Tapi hidup kembali berjalan seperti biasa. Dini kembali mengunjungi rumah pamannya. Di situ sudah ada bayi bibinya bernama Asti. Bersama Asti mereka bisa bermain bayi sungguhan sambil ikut mencicipi susunya.

Ketegangan perang tidak sepenuhnya hilang. Pamannya harus pergi mengungsi karena sedang diburu oleh tentara Jepang. Bibinya sempat dibawa oleh tentara Jepang untuk ditanyain mengenai keberadaan suaminya. Seorang perempuan yang jantungnya lemah musti berhadapan dengan tentara.
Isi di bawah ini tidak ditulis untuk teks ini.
A KEGG organism pathway
Organism: Buchnera aphidicola USDA (Myzus persicae) (Prokaryotes > Bacteria > Enterobacteria > Buchnera)

## Reaction sequence 1
Step 1: Pyruvate + Thiamin diphosphate => 2-(alpha-Hydroxyethyl)thiamine diphosphate. Pyruvate + Thiamin diphosphate <=> 2-(alpha-Hydroxyethyl)thiamine diphosphate + CO2 (R00014, EC 1.2.4.1). Catalysed by pyruvate dehydrogenase E1 component: acee (BUMPUSDA_CDS00389).
Step 2: 2-(alpha-Hydroxyethyl)thiamine diphosphate + Enzyme N6-(lipoyl)lysine <=> [Dihydrolipoyllysine-residue acetyltransferase] S-acetyldihydrolipoyllysine + Thiamin diphosphate (R03270, EC 1.2.4.1). Catalysed by pyruvate dehydrogenase E1 component: acee.
Step 3: [Dihydrolipoyllysine-residue acetyltransferase] S-acetyldihydrolipoyllysine => Acetyl-CoA + Enzyme N6-(dihydrolipoyl)lysine. Acetyl-CoA + Enzyme N6-(dihydrolipoyl)lysine <=> CoA + [Dihydrolipoyllysine-residue acetyltransferase] S-acetyldihydrolipoyllysine (R02569, EC 2.3.1.12). Catalysed by pyruvate dehydrogenase E2 component (dihydrolipoyllysine-residue acetyltransferase): acef (BUMPUSDA_CDS00388).
  Alternative to steps 1-3: Pyruvate => Acetyl-CoA. Pyruvate + CoA + NAD+ <=> Acetyl-CoA + CO2 + NADH + H+ (R00209, EC 1.2.1.104). Catalysed by pyruvate dehydrogenase E1 component: acee; dihydrolipoyl dehydrogenase: lpda (BUMPUSDA_CDS00387); pyruvate dehydrogenase E2 component (dihydrolipoyllysine-residue acetyltransferase): acef.
Step 4: Enzyme N6-(dihydrolipoyl)lysine <=> Enzyme N6-(lipoyl)lysine. Enzyme N6-(dihydrolipoyl)lysine + NAD+ <=> Enzyme N6-(lipoyl)lysine + NADH + H+ (R07618, EC 1.8.1.4). Catalysed by dihydrolipoyl dehydrogenase: lpda.

## Reaction sequence 2
Step 1: Octanoyl-[acp] => [Lipoyl-carrier protein E2]-N6-octanoyl-L-lysine. Octanoyl-[acp] + Lipoyl-carrier protein E2 <=> [Lipoyl-carrier protein E2]-N6-octanoyl-L-lysine + Acyl-carrier protein (R12427, EC 2.3.1.181). Catalysed by lipoyl(octanoyl) transferase: lipb (BUMPUSDA_CDS00328).
Step 2: [Lipoyl-carrier protein E2]-N6-octanoyl-L-lysine => Enzyme N6-(dihydrolipoyl)lysine. [Lipoyl-carrier protein E2]-N6-octanoyl-L-lysine + [Fe-S] cluster scaffold protein carrying a [4Fe-4S]2+ cluster + 2 S-Adenosyl-L-methionine + 2 Reduced [2Fe-2S] ferredoxin + 8 H+ <=> Enzyme N6-(dihydrolipoyl)lysine + [Fe-S] cluster scaffold protein + 2 Hydrogen sulfide + 4 Fe2+ + 2 L-Methionine + 2 5'-Deoxyadenosine + 2 Oxidized [2Fe-2S] ferredoxin (R12423, EC 2.8.1.8). Catalysed by lipoyl synthase: lipa (BUMPUSDA_CDS00327).
Step 3: From the substrate of step 1: Octanoyl-[acp] => [Glycine cleavage system H]-N6-octanoyl-L-lysine. Octanoyl-[acp] + Glycine cleavage system H <=> [Glycine cleavage system H]-N6-octanoyl-L-lysine + Acyl-carrier protein (R12428, EC 2.3.1.181). Catalysed by lipoyl(octanoyl) transferase: lipb.
Step 4: [Glycine cleavage system H]-N6-octanoyl-L-lysine => Dihydrolipoylprotein. [Glycine cleavage system H]-N6-octanoyl-L-lysine + [Fe-S] cluster scaffold protein carrying a [4Fe-4S]2+ cluster + 2 S-Adenosyl-L-methionine + 2 Reduced [2Fe-2S] ferredoxin + 8 H+ <=> Dihydrolipoylprotein + [Fe-S] cluster scaffold protein + 2 Hydrogen sulfide + 4 Fe2+ + 2 L-Methionine + 2 5'-Deoxyadenosine + 2 Oxidized [2Fe-2S] ferredoxin (R12424, EC 2.8.1.8). Catalysed by lipoyl synthase: lipa.

## Further reactions
  Dihydrolipoylprotein <=> Lipoylprotein. Dihydrolipoylprotein + NAD+ <=> Lipoylprotein + NADH + H+ (R03815, EC 1.8.1.4). Catalysed by dihydrolipoyl dehydrogenase: lpda.
  2-Oxoglutarate + Thiamin diphosphate => 3-Carboxy-1-hydroxypropyl-ThPP. 2-Oxoglutarate + Thiamin diphosphate <=> 3-Carboxy-1-hydroxypropyl-ThPP + CO2 (R00621, EC 1.2.4.2). Catalysed by 2-oxoglutarate dehydrogenase E1 component: suca (BUMPUSDA_CDS00294).
  3-Carboxy-1-hydroxypropyl-ThPP + Enzyme N6-(lipoyl)lysine <=> [Dihydrolipoyllysine-residue succinyltransferase] S-succinyldihydrolipoyllysine + Thiamin diphosphate (R03316, EC 1.2.4.2). Catalysed by 2-oxoglutarate dehydrogenase E1 component: suca.
  [Dihydrolipoyllysine-residue succinyltransferase] S-glutaryldihydrolipoyllysine => Enzyme N6-(dihydrolipoyl)lysine + Glutaryl-CoA. Glutaryl-CoA + Enzyme N6-(dihydrolipoyl)lysine <=> CoA + [Dihydrolipoyllysine-residue succinyltransferase] S-glutaryldihydrolipoyllysine (R02571, EC 2.3.1.61). Catalysed by 2-oxoglutarate dehydrogenase E2 component (dihydrolipoamide succinyltransferase): sucb (BUMPUSDA_CDS00293).
  [Dihydrolipoyllysine-residue succinyltransferase] S-succinyldihydrolipoyllysine => Succinyl-CoA + Enzyme N6-(dihydrolipoyl)lysine. Succinyl-CoA + Enzyme N6-(dihydrolipoyl)lysine <=> CoA + [Dihydrolipoyllysine-residue succinyltransferase] S-succinyldihydrolipoyllysine (R02570, EC 2.3.1.61). Catalysed by 2-oxoglutarate dehydrogenase E2 component (dihydrolipoamide succinyltransferase): sucb.

The pathway described above: Lipoic acid metabolism - Buchnera aphidicola USDA (Myzus persicae)
KEGG pathway bapu00785
Class: Metabolism > Metabolism of cofactors and vitamins

## Modules complete in this genome
  Pyruvate oxidation, pyruvate => acetyl-CoA (M00307)
  Lipoic acid biosynthesis, plants and bacteria, octanoyl-ACP => dihydrolipoyl-E2/H (M00881)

Membaca novel ini seperti turut merasakan suasana ketika Jepang hadir di Indoensia. Dari bacaan buku Sejarah di sekolah hanya akan menjumpakan kita dengan tanggal, peristiwa dan tokoh yang musti kita hapalkan demi bisa menjawab soal ujian. Sangat membosankan dan tidak menggetarkan. Berbeda dengan kisah yang dituturkan dari kacamata seorang anak kecil. Kesehariannya di rumah, berinteraksi dengan kakak-kakak, melihat kesedihan ibu, menonton wayang, menangkap belalang di padang ilalang menghadirkan masa lampau untuk kita nikmati. Berbagai kerumitan yang dialami oleh seorang anak kecil ketika berhadapan dengan orang dewasa yang sering kali membingungkan akan menjadi perenungan yang baik bagi para orangtua.

Sesaat aku menyelesaikan buku ini, aku langsung lanjut membaca Sebuah Lorong di Kotaku. Syukurlah bukunya masih bisa ditemukan di market place  tapi hati-hati dengan buku bajakan. Karya-karya Nh. Dini sepertinya banyak dibajak. Mungkin karena banyak yang meminati.